[TASK DATA]

LOC101927727, LOC101927769, LOC101927793, LOC101927798, LOC101927822, LOC101927825, LOC101927839, LOC101927847, LOC101927879, LOC101927993, LOC101928008, LOC101928053, LOC101928087, LOC101928093, LOC101928107, LOC101928188, LOC101928266, LOC101928295, LOC101928389, LOC101928401, LOC101928450, LOC101928499, LOC101928525, LOC101928532, LOC101928596,
LOC101928708, LOC101928782, LOC101928796, LOC101928819, LOC101928850, LOC101928855, LOC101928893, LOC101928894, LOC101928924, LOC101928937, LOC101928940, LOC101928965, LOC101928994, LOC101929021, LOC101929073, LOC101929104, LOC101929106, LOC101929130, LOC101929178, LOC101929268, LOC101929269, LOC101929270, LOC101929297, LOC101929305, LOC101929308,
LOC101929372, LOC101929408, LOC101929457, LOC101929460, LOC101929470, LOC101929473, LOC101929488, LOC101929494, LOC101929536, LOC101929538, LOC101929566, LOC101929609, LOC101929657, LOC101929698, LOC101929718, LOC101929998, LOC101930028, LOC101930100, LOC101930276, LOC102467226, LOC102546299, LOC102606466, LOC102723305, LOC102723324, LOC102723413,
LOC102723544, LOC102723566, LOC102723604, LOC102723690, LOC102723701, LOC102723786, LOC102723834, LOC102723838, LOC102723878, LOC102723896, LOC102723971, LOC102724023, LOC102724087, LOC102724135, LOC102724159, LOC102724178, LOC102724220, LOC102724323, LOC102724434, LOC102724446, LOC102724511, LOC102724551, LOC102724624, LOC102724637, LOC102724684,
LOC102724710, LOC102724768, LOC102724849, LOC102724877, LOC102724929, LOC104613533, LOC105274304, LOC105369147, LOC105369167, LOC105369187, LOC105369306, LOC105369329, LOC105369515, LOC105369558, LOC105369595, LOC105369728, LOC105369736, LOC105369885, LOC105369908, LOC105369911, LOC105370024, LOC105370047, LOC105370061, LOC105370103, LOC105370185,
LOC105370455, LOC105370460, LOC105370489, LOC105370532, LOC105370645, LOC105370654, LOC105370670, LOC105370777, LOC105370781, LOC105370791, LOC105370792, LOC105370802, LOC105370887, LOC105370906, LOC105370921, LOC105370941, LOC105370947, LOC105370969, LOC105371009, LOC105371022, LOC105371046, LOC105371062, LOC105371083, LOC105371129, LOC105371200,
LOC105371240, LOC105371279, LOC105371335, LOC105371401, LOC105371430, LOC105371559, LOC105371574, LOC105371597, LOC105371712, LOC105371757, LOC105371762, LOC105371773, LOC105371789, LOC105371824, LOC105371887, LOC105371899, LOC105371956, LOC105371993, LOC105372041, LOC105372061, LOC105372068, LOC105372107, LOC105372126, LOC105372132, LOC105372143,
LOC105372146, LOC105372155, LOC105372165, LOC105372209, LOC105372253, LOC105372295, LOC105372321, LOC105372424, LOC105372430, LOC105372435, LOC105372441, LOC105372480, LOC105372524, LOC105372558, LOC105372703, LOC105372705, LOC105372710, LOC105372725, LOC105372753, LOC105372969, LOC105372988, LOC105373100, LOC105373314, LOC105373346, LOC105373352,
LOC105373411, LOC105373418, LOC105373440, LOC105373496, LOC105373757, LOC105373888, LOC105373953, LOC105373974, LOC105374041, LOC105374042, LOC105374088, LOC105374235, LOC105374308, LOC105374328, LOC105374629, LOC105374655, LOC105374768, LOC105374769, LOC105374796, LOC105374901, LOC105374943, LOC105374971, LOC105374989, LOC105375050, LOC105375070,
LOC105375115, LOC105375297, LOC105375303, LOC105375341, LOC105375344, LOC105375483, LOC105375556, LOC105375589, LOC105375610, LOC105375614, LOC105375623, LOC105375635, LOC105375638, LOC105375671, LOC105375743, LOC105375781, LOC105375826, LOC105375844, LOC105375851, LOC105375875, LOC105375878, LOC105375924, LOC105376060, LOC105376292, LOC105376350,
LOC105376429, LOC105376713, LOC105376805, LOC105376892, LOC105376944, LOC105377043, LOC105377134, LOC105377155, LOC105377203, LOC105377205, LOC105377261, LOC105377329, LOC105377543, LOC105377603, LOC105377730, LOC105377797, LOC105377858, LOC105378044, LOC105378289, LOC105378305, LOC105378333, LOC105378464, LOC105378482, LOC105378933, LOC105379030,
LOC105379051, LOC105379100, LOC105379109, LOC105379196, LOC105379230, LOC105379327, LOC105379350, LOC105379388, LOC107984010, LOC107984098, LOC107984195, LOC107984399, LOC107984574, LOC107984643, LOC107984784, LOC107984827, LOC107984851, LOC107984918, LOC107984948, LOC107984970, LOC107985020, LOC107985101, LOC107985122, LOC107985380, LOC107985532,
LOC107985535, LOC107985579, LOC107985643, LOC107985688, LOC107985876, LOC107986163, LOC107986178, LOC107986237, LOC107986277, LOC107986281, LOC107986337, LOC107986375, LOC107986400, LOC107986448, LOC107986494, LOC107986768, LOC107986951, LOC107987142, LOC107987282, LOC110467521, LOC110467522, LOC110467523, LOC112267992, LOC112268032, LOC112268136,
LOC112268173, LOC112268176, LOC112268198, LOC112268252, LOC112268270, LOC112268276, LOC112268411, LOC112268431, LOC115308161, LOC117779438, LOC119746555, LOC122455340, LOC122526780, LOC124900178, LOC124900183, LOC124900185, LOC124900188, LOC124900192, LOC124900193, LOC124900196, LOC124900202, LOC124900203, LOC124900210, LOC124900217, LOC124900219,
LOC124900221, LOC124900222, LOC124900224, LOC124900227, LOC124900228, LOC124900229, LOC124900239, LOC124900242, LOC124900243, LOC124900245, LOC124900247, LOC124900256, LOC124900264, LOC124900265, LOC124900268, LOC124900269, LOC124900270, LOC124900271, LOC124900275, LOC124900277, LOC124900284, LOC124900285, LOC124900291, LOC124900295, LOC124900305,
LOC124900307, LOC124900309, LOC124900312, LOC124900314, LOC124900315, LOC124900316, LOC124900318, LOC124900320, LOC124900324, LOC124900325, LOC124900329, LOC124900330, LOC124900339, LOC124900343, LOC124900346, LOC124900361, LOC124900362, LOC124900364, LOC124900370, LOC124900372, LOC124900375, LOC124900376, LOC124900377, LOC124900378, LOC124900379,
LOC124900383, LOC124900399, LOC124900400, LOC124900407, LOC124900409, LOC124900414, LOC124900419, LOC124900423, LOC124900424, LOC124900425, LOC124900430, LOC124900431, LOC124900433, LOC124900442, LOC124900449, LOC124900453, LOC124900455, LOC124900457, LOC124900460, LOC124900462, LOC124900469, LOC124900470, LOC124900473, LOC124900476, LOC124900481,
LOC124900516, LOC124900521, LOC124900528, LOC124900530, LOC124900533, LOC124900538, LOC124900540, LOC124900552, LOC124900553, LOC124900555, LOC124900556, LOC124900557, LOC124900559, LOC124900560, LOC124900561, LOC124900562, LOC124900564, LOC124900637, LOC124900824, LOC124900887, LOC124900891, LOC124900916, LOC124901020, LOC124901048, LOC124901122,
LOC124901165, LOC124901189, LOC124901196, LOC124901197, LOC124901355, LOC124901405, LOC124901409, LOC124901449, LOC124901508, LOC124901525, LOC124901526, LOC124901582, LOC124901619, LOC124901635, LOC124901858, LOC124901861, LOC124901990, LOC124902013, LOC124902062, LOC124902076, LOC124902079, LOC124902081, LOC124902101, LOC124902105, LOC124902108,
LOC124902178, LOC124902280, LOC124902439, LOC124902453, LOC124902477, LOC124902479, LOC124902537, LOC124902542, LOC124902567, LOC124902568, LOC124902573, LOC124902595, LOC124902623, LOC124902629, LOC124902694, LOC124902723, LOC124902727, LOC124902769, LOC124902803, LOC124902815, LOC124902824, LOC124902826, LOC124902827, LOC124902828, LOC124902847,
LOC124902860, LOC124902923, LOC124902940, LOC124902964, LOC124903026, LOC124903031, LOC124903037, LOC124903074, LOC124903098, LOC124903254, LOC124903372, LOC124903387, LOC124903398, LOC124903416, LOC124903436, LOC124903437, LOC124903523, LOC124903567, LOC124903574, LOC124903615, LOC124903619, LOC124903629, LOC124903639, LOC124903667, LOC124903670,
LOC124903770, LOC124903852, LOC124903916, LOC124903931, LOC124903956, LOC124904039, LOC124904048, LOC124904072, LOC124904116, LOC124904117, LOC124904137, LOC124904152, LOC124904154, LOC124904242, LOC124904332, LOC124904381, LOC124904403, LOC124904411, LOC124904434, LOC124904441, LOC124904478, LOC124904522, LOC124904535, LOC124904542, LOC124904544,
LOC124904546, LOC124904553, LOC124904580, LOC124904582, LOC124904613, LOC124904631, LOC124904640, LOC124904642, LOC124904666, LOC124904668, LOC124904686, LOC124904687, LOC124904695, LOC124904710, LOC124904721, LOC124904767, LOC124904769, LOC124904795, LOC124904802, LOC124904809, LOC124904863, LOC124904880, LOC124904882, LOC124904890, LOC124904917,
# TAF1 MCF-7 hg19

Organism: Homo sapiens
Source: Enrichr library ENCODE TF ChIP-seq 2015
Set type: target genes near binding peaks of a transcription factor in ChIP experiments
Resource: http://genome.ucsc.edu/ENCODE/downloads.html

Genes (1695):
NDRG1, NRF1, PCNX4, PUM1, ARIH1, MRPL21, SNORD25, PCBP1, GNAI3, KBTBD4, STAG1, IER5, ACTN1, SYAP1, TMEM198B, SLC20A1, DSTYK, NACA, SEC11A, TRPM7, TKFC, RPL36, NDUFA12, PNN, APC,
UBR2, XTBD1, H4C16, ARFGAP2, QARS, DNAJC25, ATF4, MPLKIP, NIPBL, COX10, POU2F1, SACK1B, SKAP2, NRIP1, PRPF3, MIR320A, TARS2, FAF2, POLR2A, ALG2, AKIRIN2, MAN1A2, ZCCHC3, SNX13, EXOC4,
FRA10AC1, RPS2, LOC100128822, KLF6, ETS2, EMP2, SNX5, H2BC4, VPS25, GABPB1-IT1, BFAR, RLF, RPS12, SNRNP27, MAML3, CAPZA2, NSA2, MPHOSPH10, H2BC12, TERF2IP, GSS, VPS26A, NAA38, YIPF6, LOC100268168,
UGDH, PHLDA3, BTBD10, NDUFAF7, ATP5IF1, WDR91, NOL10, HSPA5, IQCH, YWHAE, NFAT5, ACTG1, ZWILCH, SLC44A1, SLC6A14, THBS1, RPS24, TFRC, SPATS2, ETFA, NR4A2, APRT, PCDH19, AZIN1, RGS16,
RPL3, DHX29, MIR1292, ACTR3, MAML1, NUDT1, H2AX, MRPL49, PTGR2, MRPS10, RPS26, LOC100289511, PSMG3-AS1, NDUFA1, ARL3, MAPK1IP1L, RPL10A, AFF4, RPF2, SPIN3, SERTAD1, PTEN, LSR, HNRNPD, EIPR1,
TMEM64, DPY19L3, TMEM63A, PTGES3, SLC39A9, PCF11, GANAB, HNRNPAB, H3C11, MRPS28, GTF2I, HMGB1, HSP90AB1, C11orf24, CDC42EP4, ZBED11, OAZ1, CCT4, ABTB2, FAM43A, NUP133, EPCAM, H2BC21, ZNF92, ACOT8,
TRIP11, SEC61G, NUP54, MRPL35, SS18, HUWE1, LOC100129716, DDIT3, PSMD4, AGK, RND1, H2BC11, SCFD1, H4C6, RPN1, TPMT, ZKSCAN1, PELP1, EED, OXA1L, GPR107, NCBP1, SENP6, SLC38A6, BOD1L1,
LNPK, MTERF4, JAK2, EEF1AKMT2, CNBP, LOC400604, STK17B, PCK2, LINC01547, RAPGEF6, ICE2, DRAM2, HIRA, TAX1BP3, POLG, CCNC, ABHD17B, TLE3, ACKR3, ZNF280C, TRAF3IP2-AS1, FTH1, USE1, CAPNS1, ZNF398,
RBM39, DBR1, PTCD2, ZC3HC1, ACBD6, BMPR2, LSM14A, WDR47, DNAJC25-GNG10, CDH1, DCPH1, ZNF2, CLDN4, IMMP1L, RAP2B, PAPSS1, SLC39A6, SKP1, MNAT1, TPRA1, RBM22, DENR, SMIM14, RAP1GDS1, GFM2,
OSBPL8, MIR423, EEIG1, TRMT5, SUPT7L, RBM12, GLG1, RNF103, SNHG3, NFKBIE, RNF34, EGLN3, NCOR1, TMSB4X, ELMOD3, PRDX3, PDXK, MRPL48, CLTA, E2F6, TCEA1, COA4, NIP7, IDI1, VPS72,
RPL36A-HNRNPH2, SPRTN, NMD3, USP15, IDE, ZC3H6, PDCD7, ZFAND1, COPS5, MTHFD2, ARRDC3, NSUN7, SMURF2, SNRNP70, LNPEP, HSPA2, RPL27, UBE2B, PPP1R2, DDB1, COPZ1, B4GALT4, PCYT1A, ZNF425, KIF20B,
JMJD6, PPID, WDFY3, XPR1, FAM161B, TPI1, ATP6V1H, GTF3C3, CALM2, ATRIP, SF3B3, LOC100506649, NABP1, ARV1, FLNB, FLJ32224, RBM14, ABCD4, GGPS1, NFX1, DOT1L, PROSER1, GGCX, MIR4651, CSRNP2,
LOC100507246, GOSR1, EIF4G2, TRMT11, SIPA1L3, MUS81, ESD, INTS12, RPL6, KRR1, NUDT9, PIGL, COQ4, ATXN2L, HNRNPM, LOC100630918, RCC1L, THOC5, TRAPPC2L, SAP18, AGA, STARD5, PEBP1, DNAJC30, MED21,
PRKAG1, SPHK2, SLC15A4, RPL38, EIF2A, RPL23A, PIM2, MAP4, FASTK, ARF6, MIR3184, HIRIP3, KLLN, SPICE1, COG8, CITED2, RAF1, MAU2, CNPY4, PRKDC, KRABD5, CPSF1, UNC13B, RSRC2, NDUFB9,
H2BC14, ISY1, ENDOG, TAPBPL, KAT8, ETAA1, THAP7, LEO1, CETN3, MGAT2, DOHH, UBAC2-AS1, EMC6, AMOTL2, UBL7, MTF2, SMIM15, SEC23B, KIFBP, APMAP, KITLG, ERCC6L2, ALG5, TAF12, HADHA,
SLC33A1, NFYB, ZDHHC7, SEC24C, DCAF8, DNTTIP2, PSMB4, CNOT7, OGG1, MRFAP1, PRR13, ATP5F1B, GLS, CARD8, COQ8A, H2AC12, TAF2, TMEM68, ORC5, KRT18, SF3B1, GOLGA4, RPL7A, UBE3B, RACK1,
NEK7, GART, BZW1, CDK10, PLK2, ZNF410, HNRNPA2B1, BANF1, BAIAP2, WDR20, SNX17, H1-10, GNB2, SART1, CCNT2, LOC100506939, MRPL39, ACOX1, PPP1CC, SUGT1P3, MAN1B1, PSPH, ZC3H7A, NAP1L1, GTF2A2,
INTS8, DKK1, XBP1, LETMD1, RSF1, RPL9, RPS10-NUDT3, CPNE1, UACA, LOC152217, NOCT, EIF3A, ABHD11, RPL5, ABHD18, WDFY3-AS2, NKIRAS1, TAF8, CRLS1, SCARNA2, MAT2A, H3C4, MRPS7, HSPE1-MOB4, WDR4,
URM1, FAM133B, TIGD1, MBTPS2, ZNFX1, GTF3C2, FKBP3, DNAJC7, ZFAT, NOM1, SYTL2, UBR3, PPP1CA, SMAD6, FDXR, DDX1, GARS1, ATXN7L2, BCL2L11, CFL1, NCSTN, LOH12CR2, RIOK1, PPFIA1, NKIRAS2,
SKA3, HSPE1, SRSF7, GTF3C6, COA5, EIF2B4, CTNNB1, C14orf119, NSRP1, FBXO36, NAMPT, RNPS1, CCDC6, TESK2, SSBP2, UBIAD1, ZNF408, FGFR1OP2, RCOR1, PDSS2, SYPL1, MLH1, USP53, PPP2CA, SUGCT,
ZNF253, NSUN5, NANS, ANKRD46, UQCR10, FAU, ST8SIA4, MBD4, H2AC8, ZSWIM3, CEBPZ, LRATD2, THAP5, RANBP3, ZNF267, BORCS8-MEF2B, MIR4442, C8orf33, TAOK3, RBSN, MGME1, MAP3K11, MRPL40, RAB14, MIR4522,
LASP1, LOC644656, ORMDL1, WSB1, RAB8A, GABPB2, TMEM101, DRG2, CYCS, TRIR, CSNK1G3, SERP1, MYH9, SNX1, LIAS, TUFT1, SPTSSA, CALM1, INTS6, TUBGCP5, COPS4, BAMBI, PSMD8, SLC25A30, ERH,
YKT6, CREB3L4, ESRP2, RPL17-C18orf32, SLC4A1AP, HNRNPU, METTL9, INTS5, ZNF148, POLR3D, SEPTIN7, ZNF174, MRPL20, MOB1A, SNHG32, IMP3, SLC25A40, NUCLEOLIN, PA2G4, FEM1C, CCNK, GORAB, PMS2P4, CHMP1B, JUN,
SMG5, DBI, HIF1A, RPS19, COX7A2, NEURL2, RPL12, CRBN, CMTR2, PCNP, TTC17, SRSF2, METAP2, GBA1, CLDN3, SLC3A2, PSMC3, KIF22, RARS2, MYBBP1A, INO80D, SKIC8, CCNL2, NPM1, PGRMC1,
PRPSAP1, NDUFA9, NOP56, MDC1, LOC645212, SNHG15, ACTN4, METTL18, PPP4R3A, RHOB, ERMARD, LOC440288, PPP3CA-DT, ASL, CHERP, MAGEF1, H2BC13, USPL1, KLF10, RHOA, YBX1, MARCHF3, ARPC5L, RPS16, COX20,
RPL13A, SRSF4, UBB, VPS37A, MAP3K8, MRPL32, DANCR, NPLOC4, RPS27L, DHX15, RPL11, C11orf58, TMEM179B, RPS21, USP21, PCMTD1, ALDH3A2, DUSP1, NELFA, ACBD5, NIPSNAP1, MRPS24, BTF3, WARS2, PEX39,
CSNK1A1, TAF13, PPP1R21, MRPL44, DMTF1, GADD45B, CPEB4, UBE2L3, BRAP, MIR4754, GNAI2, JUNB, IRF1, NUP188, TRAPPC4, LRRFIP2, DNAJB9, PLPP3, RPL24, E2F3, ACTR1B, ADH5, RICTOR, HACD2, FASTKD4,
APBB2, TBCC, RPS10, RBM3, DSP, IVNS1ABP, PRXL2A, CNOT6, TMEM79, CLIC4, REXO4, ZNF282, ZNF292, THAP7-AS1, FBXO28, THEM6, TOMM7, ST20, TK1, DHTKD1, PNRC1, MYO1E, TIMM22, UQCRB, RPP38,
ANKHD1-EIF4EBP3, MARCHF7, ASXL2, WASL, HSP90AA1, KLHDC4, ADAM17, MIR1281, FAM216A, RPL35, MTREX, HNRNPC, SNHG9, TEN1, DCP1A, OARD1, DPY19L4, SRRT, TSC1, UGP2, PPM1G, GPBP1, H3P6, RPL29, TUT7,
AGGF1, MRPL9, DBT, MRM2, RSL1D1, GDI2, LOC100128164, HNRNPF, TRMT10C, GDF15, RPL4, EEF2, RRP15, RPS15, MED22, KBTBD2, WDR33, SF3B4, DIPK2A, CHMP5, DGAT1, SNRNP35, GSTCD, SLX9, CHTOP,
AQR, MRPS18C, GTF2B, VCL, UBAC2, H2BC17, BUD31, RPL8, CROT, NOL11, HDLBP, TP53TG1, C15orf40, DLX3, BPGM, CPSF7, LOC729156, TMEM39A, PFDN5, BZW2, FOS, NUS1, DSCAM-AS1, GRPEL1, CALR,
ZMYM5, CCT2, NUP88, SNHG12, SDHAF2, NMT1, POLH, H4C1, MCCC2, CFAP410, FBXO21, DDX23, EMC9, ALDH7A1, RIPK2, LOC400027, GTF2A1, NIT1, IER2, NUP160, DHODH, PPP2R5D, SEC13, CMC1, GADD45A,
NOL8, H2AC25, LOC728066, SNORA50C, LOC284080, H3C10, CFAP119, SNORD55, DCAF15, CD2AP, TXNDC16, IST1, ELP4, YTHDC2, RABEP1, CCDC137, BCLAF1, RPSA, SLC38A1, EAPP, MTCH2, TCF12, PGS1, CLNS1A, EPM2AIP1,
PSRC1, LRR1, POLR1A, RPS23, ZNF627, ZNF180, NAA35, ABHD12, SNORA57, PHLDA1, CDKN1B, EIF5, DGCR8, SNHG8, UNC50, TTC31, PHIP, SMDT1, UFL1, SNHG6, EEF1G, PCBP1-AS1, SEC31A, ABCB7, SFXN2,
LOC652276, KDM1A, VCPKMT, MRPS34, LOC100289361, H3C8, SNRPB, TM7SF2, EIF2D, NDUFA3, TM2D1, LOC100507501, FAM149B1, DPM1, ZNF778, ZC3H10, CRKL, IKZF5, MAN2C1, NRDC, UFC1, RAB10, ZNF564, BBS4, ANKRD13C,
RBMX, FTL, IQGAP1, EIF3J, LOC100288846, TATDN1, MDM4, UQCC3, FARSA, PPP3CA, XPO5, TOMM6, CBX3, ITPR1, ATP1B3, YTHDC1, PDAP1, TSPYL5, CFAP298, SLC10A3, NEAT1, AKAP9, ANAPC16, ZFP36L2, LOC388796,
AURKB, RIOX1, DPY30, HARS2, FEM1B, ZDHHC17, HSPB1, RPL26L1, MYLIP, SLC5A6, ERCC6L2-AS1, LOC100507053, CCDC142, KDM2A, ZC2HC1A, SNHG1, MYL6, NARF, NDUFV3, MAST4, PNRC2, MIR4519, EIF2B1, EHD1, LAP3,
ECD, AKR1A1, ACTR2, PAAF1, NELFCD, TGS1, FNBP4, MRPS27, CHCHD5, XRCC5, OXLD1, SNORA78, C11ORF48, SNX29, SLC1A5, GTF3C5, LRRC1, LSM3, ADGRV1, NDUFS3, RCC1, USP1, PABPC4, NHLRC3, RHBDD3,
CIAPIN1, PCIF1, TRA2A, CLTC, RPS28, DNAJA1, HAUS8, AFMID, PIGB, H2AC11, RPS25, DCAF10, SPTLC1, RBM25, MDH1, SPRYD4, PPIC, MEF2D, RAB11A, RAB28, NFE2L1, MIA3, SUMF1, DNAJA3, RPL41,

[/TASK DATA]

:: EXERCISE GOAL ::
All lines holding the word "ChIP" must be found in the listing and copied.

:: WRITTEN ANSWER ::
Source: Enrichr library ENCODE TF ChIP-seq 2015
Set type: target genes near binding peaks of a transcription factor in ChIP experiments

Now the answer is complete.